Any scalable business can be a candidate for angel investing. The starting size of the business is not necessarily what’s important. What is important is to have a vision for how you can on-board either big contracts or big blocks of new users in order to grow at a fast pace — and that you and your team can show that you have the ability to execute on that. Companies that are business-to-consumer and hope to grow by gaining one new client at a time are going to have hard time persuading angels that they can scale. Companies looking to raise money to gain users solely through paid advertising are also a tough sell, unless some other aspect of the business is extremely valuable. Businesses that are inherently tougher to scale, include certain types of service businesses, will have to think long and hard about whether angel investment is the right course. Scalability is key.

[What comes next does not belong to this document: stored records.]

Trichostatin A results in decreased expression of mRNA:
- ABCA1, ABCA5, ABCC6, ABHD17B, ABHD6, ABI3BP, ABRAXAS1, ABTB3, ACTC1, ADA2, ADAM12, ADAMTS20, ADAMTS9, ADCY1, ADD2, ADGRL3, ADORA1, ADSS2, AFDN, AGBL1, AGBL2, AGFG1, AHSA2P, AIFM3, AK5, AKAP1, AKAP12, AKAP8, AKAP8L, AKAP9, AKIP1, AKT3, ALDH1A2, ALDH2, ALDH3A2, ALPK3, AMACR, AMDHD1, AMFR, AMIGO1, AMPH, ANK2, ANKRD13C, ANKRD35, ANKRD6, ANO5, ANOS1, AOAH, AOX1, AP1S2, AP5M1, APBA1, APPBP2, APPL2, AR, ARFGEF3, ARFIP1, ARG2, ARGLU1, ARHGAP15, ARHGAP24, ARHGAP35, ARHGAP5, ARHGEF4, ARHGEF7, ARID2, ARMC8, ARMH3, ARMH4, ARNT2, ARSG, ARX, ASB1, ASPH, ASPHD2, ASTN1, ATF1, ATF5, ATF7, ATL1, ATOH7, ATP2B1, ATP6AP1L, ATP8A1, ATP8A2, ATP9A, ATRX, ATXN7, ATXN7L1, AUTS2, B3GALNT1, B3GAT1, B3GAT2, B3GNT5, B4GALT4, B4GALT6, BAALC, BACH2, BARHL1, BBS10, BCL2L11, BCLAF1, BCO1, BCR, BDNF, BDP1, BEND4, BEND7, BEST4, BICD1, BMAL2, BMERB1, BPTF, BRAF, BTBD17, BTBD8, BUB1, C12orf75, C12orf76, C14orf39, HDIP1, C17orf100, C1GALT1C1, C1orf21, C1orf226, C1orf53, C1QTNF4, C22orf39, C22orf42, C2CD2, C2orf68, C2orf80, C5orf22, C6orf141, C8orf44, C8orf58, C8orf76, C9orf72, CA11, CA4, CAB39L, CACHD1, CACNA2D4, CADM3, CADM4, CADPS, CADPS2, CALB1, CALCOCO2, CAMK2N1 (PMID 24935251)
- CAMSAP3, CAPN6, CAPS2, CARF, CARS1, CASD1, CAVIN3, CBLB, CBX2, CBX5, CCDC110, CCDC136, CCDC171, CCDC28B, CCDC50, CCDC80, CCK, CCKBR, CCNE2, CCNG2, CCNT1, CCNYL1, CDC14A, CDC25C, CDC27, CDC40, CDC42EP3, CDC5L, CDCA2, CDH2, CDH4, CDH7, CDH8, CECR2, CELF5, CEMIP2, CENPV, CEP68, CEP70, CERK, CFAP263, CFAP97, CHD2, CHD6, CHI3L1, CHN1, CLCN2, CLDN1, CLEC18A, CLGN, CLIP1, CLIP3, CLN5, CLP1, CLTRN, CNIH4, CNKSR2, CNN3, CNOT2, CNOT3, CNOT4, CNPY1, CNTN2, CNTN6, CNTNAP2, CNTNAP3, COCH, COIL, COL4A6, COLGALT2, COQ7, COX11, CPNE2, CPNE3, CPT1C, CRB2, CRELD1, CRYBA1, CRYBA4, CSTF2T, CTDSPL2, CTNND2, CTTNBP2NL, CUL3, CUX2, CUZD1, CWC22, CXADR, CXCR4, CYB5B, CYBRD1, CYP26A1, CYP39A1, CYP4V2, DAB1, DAPK3, DAZAP2, DAZL, DCLK1, DCLK2, DCUN1D4, DDAH2, DDIT4L, DDX17, DDX25, DDX5, DDX6, DDX60, DEDD2, DENND11, DENND1A, DENND1B, DENND2A, DEPDC4, DGAT2, DGKB, DGKI, DHRSX, DHX30, DIABLO, DIDO1, DIPK1C, DKK1, DLG3, DLGAP1, DLGAP2, DLK1, DLL1, DMAC2L, DMRT3, DMRTA1, DNAJB9, DNAJC18, DNAJC24, DNALI1, DNASE1L1, DOCK8, DPP6, DPY19L2P2, DPYSL2, DPYSL3, DPYSL5, DRD4, DST, DUSP4, DYNC2H1, ECPAS, EDN1, EFEMP2, EFHB (PMID 24935251)
- EFHC1, EFR3B, EGF, EGLN3, EGR1, EGR2, EGR3, EHMT1, EID2B, EID3, EIF2AK4, EIF4E3, EIF4G3, EIF5, ELAVL1, ELAVL2, ELK4, ELL2, ELOVL2, ELOVL4, ELP4, EMILIN3, EML6, EMP1, EMSY, EMX2, EMX2OS, ENO2, ENO3, ENPP1, ENPP4, ENTPD4, ENTREP1, ENTREP2, EPB41L1, EPB41L5, EPC1, EPHA3, EPHA4, EPHA7, EPHB2, ERAP1, ERBB4, ERC2, ERLIN1, ESCO1, ESCO2, ETV1, ETV5, EVI5, EXD3, EXOC5, EXOC6, EXT1, EYA3, EZH1, F2RL2, F8, FAM107B, FAM117A, FAM124A, FAM131B, FAM149A, FAM168A, FAM171B, FAM174B, FAM20C, FAM221A, FAM76B, FANK1, FARP1, FAT4, FBLN7, FBN1, FBXL14, FBXL20, FBXO16, FBXO28, FBXO9, FCHSD2, FEZ1, FEZF2, FGF13, FGF2, FGF7P3, FGF8, FGF9, FHOD3, FILIP1, FJX1, FLRT2, FLRT3, FMN2, FNDC11, FNDC3A, FNDC5, FOXD3, FOXK1, FOXO6, FRMD4A, FRMD5, FRY, FRZB, FST, FUT9, FYB2, FZD2, FZD5, G2E3, GABPB1, GALNT10, GALNT12, GALNT16, GALNT17, GALP, GARIN1B, GARNL3, GATAD2B, GATM, GCNT1, GCNT4, GDPD1, GEM, GFRA1, GGA2, GIT2, GKAP1, GLCCI1, GLI2, GLIS2, GLIS3, GLT1D1, GLUD1, GLUD2, GMEB2, GNAI2, GNAZ, GNG12, GNG2, GOSR2, GPATCH2, GPC3, GPC4, GPC6, GPR153, GPR161, GPR19, GPR20, GPRASP3, GPRC5B (PMID 24935251)
- GRAMD1B, GRAMD1C, GREB1, GRIA3, GRIN2A, GRM3, GSAP, GSDME, GTF2A1, GTF2H1, GTF2H5, GTF2I, GTF2IRD1, GUCA1A, GULP1, H1-3, H1-4, H2AC6, H2BC12, H2BC12L, H2BC21, H2BC5, H3-3B, HCG11, HDGFL3, HEMK2, HES5, HESX1, HIF3A, HIP1, HK2, HMGCLL1, HMX2, HNRNPC, HNRNPH1, HNRNPLL, HNRNPR, HOMEZ, HS3ST3A1, HS3ST3B1, HSD17B1, HSD17B14, HSF2, HSPA13, HSPA5, HTATIP2, HTRA1, IDO1, IFT56, IFT57, IFT74, IGDCC4, IGSF21, IL17RD, IL1A, IL1RAPL1, IMMP1L, INAVA, ING3, ING5, INSM1, INTS4, INTS6, IPO11, IPO5, KLHL27, SNHG14, IRS4, IRX2, ITGA6, ITGA7, ITGB5, ITGB8, JADE1, JADE2, JAG1, JMJD1C, JPH3, JPT2, AJUBA, KAT5, KAT6A, KAT6B, KBTBD11, KBTBD4, KCMF1, KCNA1, KCNA5, KCNB1, KCND2, KCNG3, KCNH2, KCNH5, KCNH8, KCNJ13, KCNJ2, KCNJ4, KCNK10, KCNMA1, KCTD11, KCTD15, KCTD16, KDM4D, KDM5C, KIAA1671, KIAA1958, KIF13A, KIF26A, KIRREL1, KLHDC8A, KLHDC8B, KLHL13, KLHL14, KLHL24, KLHL42, KMT2A, KMT5B, KRTDAP, L3MBTL2, LAMB2P1, LANCL2, LARP4, CERS6, LCOR, LCTL, LEMD1, LEPR, LFNG, LGR4, LGR5, LHX2, LHX5, LIFR, LIM2, LIMCH1, LIN7A, LIX1, LLGL2, LMAN1, LMNB1, LMO1, LMO2, LMO3, LMO4, LPAR4, LPL, LRATD1, LRATD2, LRIG1, LRIG3 (PMID 24935251)
- LRP12, LRP2, LRRC20, LRRC3B, LRRC4, LRRC41, LRRC49, LRRC55, LRRC66, LRRC8B, LRRC8C, LRRN1, LSM14B, LSR, LTN1, LTO1, LYPD1, MAB21L2, MACROD2, MACROH2A1, MAGEE1, MAK, MALAT1, MAMDC2, MAOB, MAP2K6, MAP3K9, MAP4K5, MAP6, MAP7, MAP7D2, MAPDA, MAPK12, MAPKAPK2, MAPKBP1, MATN2, MBTD1, MCF2L, MCPH1, MCTP1, MCUB, SAXO6, ME3, MECOM, MED13, MED14, MED30, MED6, MEG3, MEGF10, MEIS1, MEPCE, MERTK, MEX3B, MFAP3L, MFGE8, MFNG, MGAT4A, MIAT, MIB2, MICAL1, MIER3, MKLN1, MLLT10, MMAA, MOB1A, MOB3B, MOCS2, MOSMO, MOV10, MRPL30, MSANTD4, MSI2, MSL1, MSRB3, MTA3, MYB, MYCL, MYCN, MYEF2, MYH2, MYLK, MYO10, MYO3B, KAT7, N4BP1, N4BP3, NAALAD2, NALF1, NANOS1, NAV1, NAV3, NBAS, NBL1, NBPF1, NCALD, NCAN, NCOA3, NDP, NECAB2, NECTIN2, NEDD9, NELL2, NEO1, NES, NEXMIF, NF1, NFASC, NFATC4, NIPA1, NIPBL, NIPSNAP1, NKAIN4, NKAPD1, NLGN1, NLK, NOS2, NOVA1, NPR2, NPY1R, NPY2R, NPY5R, NR2E1, NR2F2, NRCAM, NRG1, NRIP3, NRTN, NRXN2, NSD2, NSUN7, NT5DC1, NTF3, NTM, NTN4, NUCKS1, NUDT7, NUMA1, NUP153, NUP210, NXPE3, NXPH3, NXT2, OCLN, ODAD2, OGFOD1, OGFRL1, OLA1, OPN1SW, ORAI3 (PMID 24935251)
- ORM1, OSBP2, OSBPL2, OSBPL6, OSCP1, OTX1, P2RX4, PAFAH1B1, PAIP1, PAK3, PAMR1, PAPLN, PAPOLG, PAPSS2, PAQR9, PARD6B, PATZ1, PBX3, PBXIP1, PCBD1, PCDH17, PCDH18, PCDH19, PCDH7, PCDHB10, PCDHB14, PCDHB16, PCGF2, PCM1, PCMTD1, PCSK5, PCSK9, PDE10A, PDE9A, PDGFA, PDGFD, PDLIM5, PDLIM7, PDP1, PDZRN3, PEF1, PER2, PEX13, PEX19, PEX39, PGM5, PHACTR2, PHF14, PHF20L1, PHF23, PHF6, PHIP, PHOSPHO2, PHTF1, PHTF2, PHYKPL, PIAS1, PIGL, PIGW, PIK3CA, PIK3R1, PIP5K1B, PITPNC1, PITPNM3, PLAGL1, PLAGL2, PLCH1, PLCL2, PLD5, PLEKHA3, PLEKHM3, PLPP4, PLPP5, PLPPR4, PLXDC2, PLXNC1, PNMA2, PNMA8A, PON1, POPDC3, POU2F1, POU3F1, POU3F2, POU4F1, PPFIBP2, PPM1A, PPP1R3E, PPP1R9A, PPP4R3B, PPP4R4, PRDM10, PRDM14, PRDM16, PRICKLE1, PRKAR2B, PROCA1, PROK2, PRR5L, PRSS23, PRUNE2, PRXL2A, PSEN1, PSMB9, PSMC2, PSTK, PTGDR, PTGS1, PTK2, PTPN13, PTPN5, PTPRA, PTPRN2, PTX3, PURG, PWWP2A, PXK, QKI, QSER1, QTMAN, RAB2A, RAB30, RAB33A, RAB39B, RAB3IP, RAB6B, RAD18, RAD54B, RALGPS1, RARRES1, RASA2, RASSF4, RASSF8, RAX, RBAK, RBBP6, RBM24, RBM26, RBM39, RBM8A, RC3H1, RC3H2, RCAN2, RDM1, REEP6, RERE, RFESD, RFFL, RFPL2, RFTN1, RFX3 (PMID 24935251)
- RGMB, RGS17, RHNO1, RHOBTB3, RHOH, RHOU, RIMKLB, RIPPLY1, RIT1, RLN1, RMC1, RMP64, RMST, RND1, RND2, RNF130, RNF175, RNF182, RNF32, RNF32-DT, RNFT2, RNGTT, RO60, ROBO1, ROBO2, RPA1, RPAP3, RPL31, RPL37, RPS15A, RPS23, RRAGD, RRP15, RSBN1, RSPO2, RTN1, RTN3, RTN4RL1, RUFY2, RWDD2A, RYR3, S1PR1, S1PR3, SALL1, SALL2, SALL3, SALL4, SAMHD1, SCAPER, SCCPDH, SCD5, SCUBE2, SCUBE3, SCYL2, SDC2, SDK2, SEC24A, SEMA3A, SEMA4D, SEMA5A, SEMA6D, SENP1, SENP6, SENP8, SERAC1, SERP2, SERPINF1, SETD1B, SFRP1, SFRP2, SRSF1, SGCB, SGCE, SGMS2, SH3GL2, SHISA2, SHISAL1, SIM2, SINHCAF, SIX3, SKA2, SLAIN1, SLAIN2, SLC11A2, SLC16A10, SLC16A14, SLC16A9, SLC1A2, SLC1A6, SLC25A52, SLC35E2A, SLC35G1, SLC39A6, SLC4A7, SLC67A2, SLC6A10PB, SLC6A8, SLC7A3, SLC7A8, SLC9B2, SLF1, SMAD1, SMAD2, SMAD9, SMARCE1, SMIM10L2A, SMIM14, SMOC1, SMURF2, SNAP91, SNRPE, SNTB1, SNTG2, SNX25, SOBP, SOCS3, SOCS4, SOHLH2, SON, SORBS2, SORCS1, SORCS2, SORD, SORL1, SORT1, SOS2, SOX1, SOX11, SOX2, SOX2-OT, SOX3, SP4, SPAG9, SPAST, SPATA6, SPRED2, SPRY1, SRPRA, SRSF6, SS18L2, SSPN, SSX2IP, ST20-AS1, ST6GALNAC5, ST7L, ST8SIA2, STAG3L4, STAT5B, STC2, STK32A (PMID 24935251)
- STK4, STN1, STON1, STON2, STOX1, STRIP2, STXBP4, STXBP6, STYX, SULF1, SUMO3, SUSD5, SV2A, SYNCRIP, SYNE2, SYT1, SYT11, SYT17, SYT9, SYTL2, SYTL5, TAF9B, TAGLN3, TAL2, TAOK1, TBC1D15, TBC1D30, TBC1D9, TBL1XR1, TCAIM, TCF3, TCIM, TDRD7, TDRKH, TEAD1, TEKT2, TENT5A, TET2, TGFB2, TGFBI, TGIF1, THADA, THAP2, THAP9, THBS1, THBS4, THNSL1, THSD7A, TIGD1, TIGD3, TIGD4, TIMP3, TLE4, TLK1, TLK2, TM7SF2, TMC7, TMCC1, TMED4, TMEFF2, TMEM106B, TMEM121B, TMEM130, TMEM132C, TMEM158, TMEM169, TMEM170B, TMEM178A, TMEM255A, TMEM35A, TMEM47, TMEM68, TMEM74, TMEM88, TMEM98, TMSB15A, TMTC1, TMTC2, TMTC4, TNFRSF11A, TNNI3, TNRC6C, TOX3, TP53BP1, TPBG, TPD52, TPR, TRBC1, TRDMT1, TRERF1, TRIB1, TRIB2, TRIM23, TRIM36, TRIM59, TRPC4, TRPM3, TRPM8, TRUB1, TSHZ2, TSHZ3, TSPAN11, TSPAN18, TSPAN2, TSPAN33, TSPAN5, TSPOAP1, TTC23, TTLL6, TTYH1, TVP23A, TWF1, UBE2E1, UBE2H, UBE3D, UBR1, UBTF, UGP2, UNC119, UNC5A, UNC5D, UNKL, USP44, USP47, USP49, USP9X, VAMP1, VAPB, VASH1, VAT1L, VAV3, VCAM1, VIRMA, VLDLR, VPS50, VRK2, VSIG1, VSNL1, VWDE, WAC, WASF1, WASF3, WDFY1, WDR33, WDR59, WDR74, WIPF1, WIPF2, WNK1, WNK3 (PMID 24935251)
- WNT2B, WNT5A, WNT5B, WSCD1, XDH, XIAP, XK, XYLT1, YOD1, YPEL1, YPEL2, ZBTB1, ZBTB10, ZBTB16, ZBTB2, ZBTB21, ZBTB26, ZBTB6, ZC3H11A, ZC3H12C, ZCCHC18, ZDHHC2, ZEB1, ZFHX4, ZFP14, ZFP2, ZFP36L2, ZFPM2, ZFR, ZFX, ZIC1, ZIC5, ZKSCAN3, ZMYM5, ZMYND11, ZNF10, ZNF101, ZNF148, ZNF19, ZNF20, ZNF214, ZNF219, ZNF271P, ZNF280A, ZNF280B, ZNF280D, ZNF287, ZNF354C, ZNF385B, ZNF385D, ZNF397, ZNF436, ZNF436-AS1, ZNF44, ZNF441, ZNF501, ZNF503, ZNF512, ZNF518B, ZNF521, ZNF529, ZNF532, ZNF555, ZNF608, ZNF638, ZNF644, ZNF658, ZNF660, ZNF678, ZNF706, ZNF709, ZNF763, ZNF77, ZNF784, ZNF789, ZNF93, ZPLD1, ZSCAN16, ZSCAN23, ZSCAN31, ZSCAN9, ZSWIM5, ZXDC (PMID 24935251)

The Story Exchange: What are some of the biggest misconceptions entrepreneurs have about angel investors?
I wonder sometimes if there is a misconception that all angels are playing with monopoly money — that the outcomes won’t matter to us — which is simply not true. I’ve heard there’s the perception that we are mean or unapproachable. As with all people, this depends on the angel — and the ones I know are quite nice. And let’s not forget the fear that we want to take over your business. Whoa! Angel investors can influence an early-stage business, but the entrepreneur should be the one running the show. There has to be mutual trust or both sides are in for a headache.
There’s also sometimes this perception that getting funded requires some kind of Jedi mind trick — that, if you can just unlock some kind of secret code, you can get to the “pot of gold.” If you are talking to the right people, this should not be the case. Instead, they should be asking you good, tough questions. If you are able to answer them, it will get you funded and actually help you build a better company.
The Story Exchange: What can an entrepreneur do to improve her chances of scoring with an angel?
Focus first on building and presenting the value of your company, rather than on raising capital. Know your company’s numbers backwards and forwards. If you are a new venture and don’t have that many numbers to know, study what you have so far. When you get the opportunity to pitch, don’t send a cofounder or team member to pitch for you who is not empowered to answer key questions about the company. Either attend the pitch yourself or prep them fully. And know to whom you are pitching. Different angels and angel groups are looking for different things, so do your homework. Finally, be ready to bring value to the table. Inspire angels to take that chance with you.